In a recent report by GOBankingRates, the 50-30-20 budget framework was employed to assess the financial requirements for a family comprising two adults and two children to afford essential expenses such as homeownership, a car, and pet ownership in each state. The analysis involved estimating the annual essential expenses for such a family and then doubling that figure to gauge the necessary income threshold.

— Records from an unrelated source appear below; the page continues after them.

Organism: Homo sapiens
Source: Enrichr library DGIdb Drug Targets 2024
Set type: protein targets of a drug or compound
Resource: https://dgidb.org/

Genes (10):
- CYP1A2 (cytochrome P450 family 1 subfamily A member 2)
- CYP2D6 (cytochrome P450 family 2 subfamily D member 6 (gene/pseudogene))
- CYP3A4 (cytochrome P450 family 3 subfamily A member 4)
- LINC00473 (long independently transcribed non-coding RNA 473)
- PDE3A (phosphodiesterase 3A)
- PDE4A (phosphodiesterase 4A)
- PDE4B (phosphodiesterase 4B)
- PDE4C (phosphodiesterase 4C)
- PDE4D (phosphodiesterase 4D)
- PDE5A (phosphodiesterase 5A)

Gene list: IBUDILAST
# Win-55212-2

Organism: Homo sapiens
Source: DSigDB
Evidence: ChEMBL activity

Targets (6):
- CBX1 (chromobox 1): Potency 6.0 nM
- CNR1 (cannabinoid receptor 1)
- EHMT2 (euchromatic histone lysine methyltransferase 2): Potency 11220.2 nM
- GLRA1 (glycine receptor alpha 1)
- GLRA2 (glycine receptor alpha 2)
- MTOR (mechanistic target of rapamycin kinase): Potency 18492.7 nM
Organism: Homo sapiens
Source: Rat Genome Database disease ontology annotations
Evidence codes: IAGP association of genotype and phenotype

Genes annotated directly (1):
- IL31RA (interleukin 31 receptor A): IAGP from ClinVar; IAGP from OMIM; IAGP from ClinVar PMID:25741868

Disease: primary localized cutaneous amyloidosis 2
A primary cutaneous amyloidosis that has material basis in heterozygous mutation in the IL31RA gene on chromosome 5q11.
Identifier: DOID:0080931
Synonyms: IL31RA-RELATED CONDITION; PLCA2
Parent terms: is a primary cutaneous amyloidosis
# pcg protein complex

Organism: Homo sapiens
Source: Harmonizome dataset GO Cellular Component Annotations 2015
Set type: cellular component

A chromatin-associated multiprotein complex containing Polycomb Group proteins. In Drosophila, Polycomb group proteins are involved in the long-term maintenance of gene repression, and PcG protein complexes associate with Polycomb group response elements (PREs) in target genes to regulate higher-order chromatin structure. (Gene Ontology, GO_0031519)

Genes (42):
AEBP2, ASXL1, BAP1, BCOR, CBX2, CBX4, CBX6, CBX7, CBX8, CSNK2A1, CSNK2A2, CSNK2B, EED, EZH1, EZH2, HDAC2, JARID2, KDM2B, MACROH2A1, MACROH2A2, MTF2, PCGF1, PCGF2, PCGF3, PCGF5,
PCGF6, PHC1, PHC2, PHC3, PHF1, PHF19, RBBP4, RBBP7, RING1, RNF2, RYBP, SCML2, SIRT1, SKP1, SUZ12, TRIM37, YY1

Link: http://amigo.geneontology.org/amigo/term/GO:0031519
Low copy number (761):
PPP1R12B, R3HCC1, L3MBTL3, PTPA, DNAJC24, LINC02913, IER5L, DCAF12L1, PRR32, USP17L7, USP17L2, FAM66D, LOC100133267, DEFB130A, SAMD3, TMEM200A, NTMT1, ASB6, PTGES, TOR1A, TOR1B, LINC00963, ANKRD62P1-PARP4P3, CCT8L2, DCAF12L2,
TPTEP1, MGMT, C9orf50, GPRIN2, SYT15, LOC642846, UBASH3B, TMEM231, ERBB2, PRRX2, FAM90A10, FAM90A7, FRMPD2, ANK3, CRAT, MIGA2, LINC00987, PZP2P, A2M-AS1, PZP, MIR548AP, LINC00612, SPAG11A, UBE2Q2P1, ALPK3,
ZSCAN2, SCAND2P, LINC00933, WDR73, SEC11A, NMB, DEFB4A, STAT4, DEFB4B, HNRNPA1P33, ACTRT1, DOLPP1, M6PR, PHC1, CLDN1, MIR944, SH3GL3, MIR1179, MIR7-2, AEN, MIR3529, NPY4R, ZNF705B, UBE2Q2P2, ITPK1,
AGBL1-AS1, PDE8A, A2M, A2ML1, LINC00052, NTRK3-AS1, MRPS11, MRPL46, DET1, EFL1P1, PTPRM, DNM1P41, GOLGA6L5P, ISG20, KLRG1, P3H2, KLHL25, MIR1276, CLEC2D, UGT2B11, PLPP4, HNRNPCL2, UGT2A3, MFGE8, CLEC7A,
CLEC1A, CLEC2A, CLEC2B, CLEC9A, KLRF2, CLEC12A, CLEC12B, KLRF1, CD69, SCAP, KLRC4, KLRC3, NFE2L1, MIR1203, SNX11, CBX1, MAGOHB, TRIM14, NANS, TAS2R50, PRH1, TAS2R13, PRR4, TAS2R10, TAS2R9,
TAS2R8, TAS2R7, KLRA1P, TAS2R14, PRH2, STYK1, KLRD1, GABARAPL1, KLRK1, KLRC4-KLRK1, LOC374443, OR52N1, OR52N5, HAPLN3, SLC35B1, FAM117A, TAC4, FLJ45513, KAT7, HOXB7, CLEC1B, CLECL1, ANKRD40, PIERCE2, COPZ2,
CDK5RAP3, MIR152, KLRB1, UGT2B7, HOXB6, HOXB-AS3, HOXB8, HOXB1, HOXB3, HOXB5, HOXB2, HOXB4, MIR10A, CCPG1, LUC7L3, PNPO, PRR15L, TAS2R42, KLRC1, DNAAF4, SP2, TAS2R20, YBX3, TAS2R31, DCUN1D4,
NPNT, SGCB, SPATA18, LRRC66, AIMP1, TAS2R30, NF1, SRD5A3-AS1, SRD5A3, NXPH3, PHB1, TRAF3, HOXB13, MIR3185, PRAC2, PRAC1, CISD2, DLX3, TMEM92, SAMD14, PDK2, MIR196A1, HOXB9, DLX4, COL1A1,
PPP1R9B, H1-9P, SGCA, LINC01216, MRPL27, PPP3CA-DT, ACSF2, CHAD, RSAD1, LRRC59, EME1, MYCBPAP, CACNA1G-AS1, EPN3, SPATA20, DNAAF4-CCPG1, MIR4273, PRB3, PRB4, HERC6, PYURF, PIGY, HERC5, NAP1L5, FAM13A-AS1,
SP6, LRRC46, SCRN2, MRPL10, TMEM165, SPP1, TOB1-AS1, WFIKKN2, TOB1, CENPE, GIMD1, ZNF592, SLC28A1, OLR1, NTRK3, ACAN, USP46, LNX1-AS1, DAPP1, DNAJB14, LOC256880, LAMTOR3, H2AZ1, DDIT4L, ADH7,
MTTP, TRMT10A, C4orf17, PDCL2, NMU, RASL11B, NGFR, PHOSPHO1, FLJ40194, BDH2, CALCOCO2, GIP, ADH1B, ATP5MC1, UBE2Z, SNF8, SLC39A8, XYLT2, ABCC3, GNRHR, UBA6-DT, UBA6, GC, INTS12, AMBN,
MIR3684, EIF4E, METAP1, LINC01252, UGT2B4, TMEM52B, ODAM, FDCSP, CLOCK, MUC7, PKD2, HSP90AB3P, ERVMER34-1, LINC01618, IBSP, DMP1, NUDT9, ADH1A, ADH4, ADH5, PCNAP1, RPL21P44, HSD17B11, RNU6-35P, SNORA26,
DANCR, MIR4449, SPOP, TMPRSS11A, YTHDC1, CXXC4, SLC9B2, NKX6-1, WDFY3-AS2, TTLL6, SLC9B1, LOC284080, IGF2BP1, TACR3, GNGT2, ABI3, EIF2AK1, STAP1, DCK, GPRIN3, TIGD2, JCHAIN, UTP3, ENAM, EPHA5-AS1,
DDX12P, CABS1, PPM1K, SULT1B1, CSN2, CSN1S1, HERC3, STATH, PRR27, HTN3, CSN1S2BP, HTN1, OPRPN, LOH12CR2, MANSC1, ALB, CXCL1, PPBP, CXCL6, CXCL5, PF4, CXCL8, CXCL3, PPBPP2, LOC728040,
AFP, LNX1-AS2, TMPRSS11GP, TMPRSS11BNL, FTLP10, TMPRSS11B, MEPE, DSPP, SPARCL1, CEP135, FIP1L1, CRACD, ADH6, HSD17B13, KLHL8, CHIC2, LOC441025, DKK2, MANBA, UTP18, PDGFRA, CDS1, ITGA3, NAA11, GK2,
CACNA1G, GRSF1, GSTCD, EIF4A3, CBX4, CCDC40, UGT8, MIR577, EPGN, SULT1E1, CSN1S2AP, TMPRSS11D, LINC01061, COX18, NME2, NME1-NME2, NME1, PF4V1, SPAG9, CXCL2, TECRL, MIR4451, MIR1973, SMARCA5, GUSBP5,
PPAT, AASDH, PAICS, ARL9, MIR5705, LOC100507053, POLR2B, NOA1, GSX2, SPINK2, AREG, UGT2B28, B4GALNT2, NDST3, SNORA24, SNHG8, NFKB1, SOWAHB, PP12613, ANXA5, SMIM43, PAQR3, BMP2K, TBCK, TBC1D3B,
TRAM1L1, CENPC, SLC4A4, SGSH, TAS2R19, EMCN, GAA, MMRN1, SNCA-AS1, CARD14, CBX8, DUSP16, AFM, OSTC, GAR1, LRP6, NOAZFP, IL15, CDKN2A-AS1, MMAA, C4orf51, CDKL2, C4orf33, EXOC1, KDR,
LOC100506746, C4orf36, REST, SLC10A6, CXCL9, CXCL10, CXCL11, PPEF2, THAP6, ODAPH, RCHY1, SDAD1, NAAA, LOC645513, BTC, EREG, ART3, GYPA, STBD1, NUP54, SCARB2, STPG2, RRH, UBE2D3, CCNG2,
MRPL1, WDFY3, LINC01310, CCNA2, EXOSC9, HHIP, HHIP-AS1, PRDM8, AKAP13, ADH1C, JADE1, ANXA3, HOPX, METTL14, CEP170P1, PCDH18, ARLN, MYOZ2, FABP2, MOB1B, MIR4730, ENDOV, SLC26A11, MBTD1, USP38,
CBX2, GPR19, CREBL2, ANKRD50, AMTN, PITX2, PLK4, HSPA4L, SLC25A31, INTU, ENPEP, FAT4, MIR2054, ETNPPL, CSN3, WASHC2A, ARHGEF38-IT1, CFI, RASSF6, RPL34, ELMOD2, UCP1, CLGN, TET2, LNX1,
MIR4450, LOC644145, USO1, ABCE1, MFSD8, ABHD18, CYP2U1, SGMS2, GYPE, PARM1, PRSS12, ZNF652, LRIT3, CCNI, SEPTIN11, CNOT6L, HPSE, COQ2, BMP3, HNRNPDL, ENOPH1, TMEM150C, LINC00575, RASGEF1B, LINC01095,
LEF1-AS1, LINC00989, LSM6, PCAT4, NUDT6, FGF5, FGF2, MAD2L1, PPP3CA, NPFFR2, PCDH10, NPTX1, LOC100294362, SNCA, IL21, CETN4P, BBS12, SEC24B-AS1, IL2, UGT2A2, SPRY1, BBS7, SYT14P1, PDHA2, DUX4L7,
SCOC-AS1, SCOC, LINC01091, TBC1D9, SPMAP2L, G3BP2, POU4F2, TBX2, LINC02875, OTUD4, HADH, BANK1, GYPB, PLAC8, MIR575, LINC00616, PRKG2, SLC7A11-AS1, TIFA, FAM241A, AP1AR, HELQ, MRPS18C, GPAT3, ABRAXAS1,
TNIP3, ANTXR2, LINC01094, RUFY3, MIR1243, PRDM5, PDE5A, USP53, RAP1GDS1, ARSJ, NOCT, BLTP1, PLA2G12A, CASP6, UGT2A1, BCL2L14, LOC550113, CHCT1, ANKRD17, LOC401134, FREM3, IGFBP7, ANAPC10, PAPSS1, NEUROG2,
FAM47E-STBD1, SMR3A, APPBP2, CXCL13, COPS4, SEC31A, THAP9-AS1, THAP9, PRB1, SMAD1, SLC7A11, SETD7, SMR3B, MIR302D, MIR302C, MIR302A, MIR367, MIR302B, LARP7, CSMD2, EPHA5, FAM13A, PGRMC2, SEC24B, ADAD1,
DHX40, MTHFD2L, SMARCAD1, ATOH1, MIR4737, HEATR6, SCARNA20, SHROOM3, AFF1, TTC29, LARP1B, NDST4, RAB33B, ZGRF1, BMPR1B, USP32, TMPRSS11F, COX11, FGFR1, RNFT1, CA4, WFDC21P, LOC653653, RPS6KB1, FAM47E,
PPM1D, LEF1, NDNF, MGARP, NDUFC1, PCTP, SYNPO2, CDKN2A, TMEM100, MMD, HLF, PABPC4L, RNF213, OR11H1, COL25A1, MCUB, MIR4729, KIT, RNF150, TBC1D3P1-DHX40P1, GDPD1, SRP72, EGF, KIF2B, LINC02089,
ALPK1, RNU6-34P, RNU6-33P, SCLT1, ELF2, GAB1, TOM1L1, SCFD2, DOK6, ZNF717, SMG8, LIN54, MTVR2, MIR3614, PDLIM5, EDNRA, PRMT9, LINC00499, HNRNPD, RPL34-DT, IGFBP7-AS1, TACR1, YPEL2, COIL, PRR11,
MIR301A, DGKE, TRIM25, TMEM184C, NOG, MIR548T, SLC10A7, AGBL1, ARHGEF38, STXBP4, IFNA4, SCPEP1, PPA2, MAB21L2, RNF126P1, MIR4799, AKAP1, MIR454, SKA2, C17orf67, ADAMTS3, TSPAN5, LOC400736, TUSC1, LOC340017,
LOC100506422, MTMR4, SEPTIN4, AFG2A, BORCS5, PPM1E, SHLD2P1, NPY2R, OR4C11, MIR3688-1, MIR3688-2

According to the findings, GoBankingRates discovered that in all 50 states, an annual income exceeding $100,000 is required to meet these essential expenses. Furthermore, the report revealed that in 38 states, the financial threshold exceeds $140,000 annually. This underscores the considerable financial demands faced by families across the United States in pursuit of a comfortable standard of living.

Economists have proposed that the expansion of debt has served as a substitute for income growth in recent years. Highlighting this trend, student loan debt surged to a record high of $1.77 trillion in the first quarter of 2023, while Americans collectively owed $1.13 trillion on their credit cards as of the fourth quarter of the same year. This accumulation of debt can have far-reaching consequences, particularly as entire generations commence adulthood burdened by significant financial liabilities.

Sabrina Romanoff echoed these concerns, noting that even individuals earning well above six figures find themselves struggling to cover expenses from one paycheck to the next. What was once perceived as a marker of financial freedom now perpetuates stress and anxiety about meeting financial obligations. This shift underscores the evolving economic landscape, where mounting debt has reshaped perceptions of financial security and stability for many individuals and families.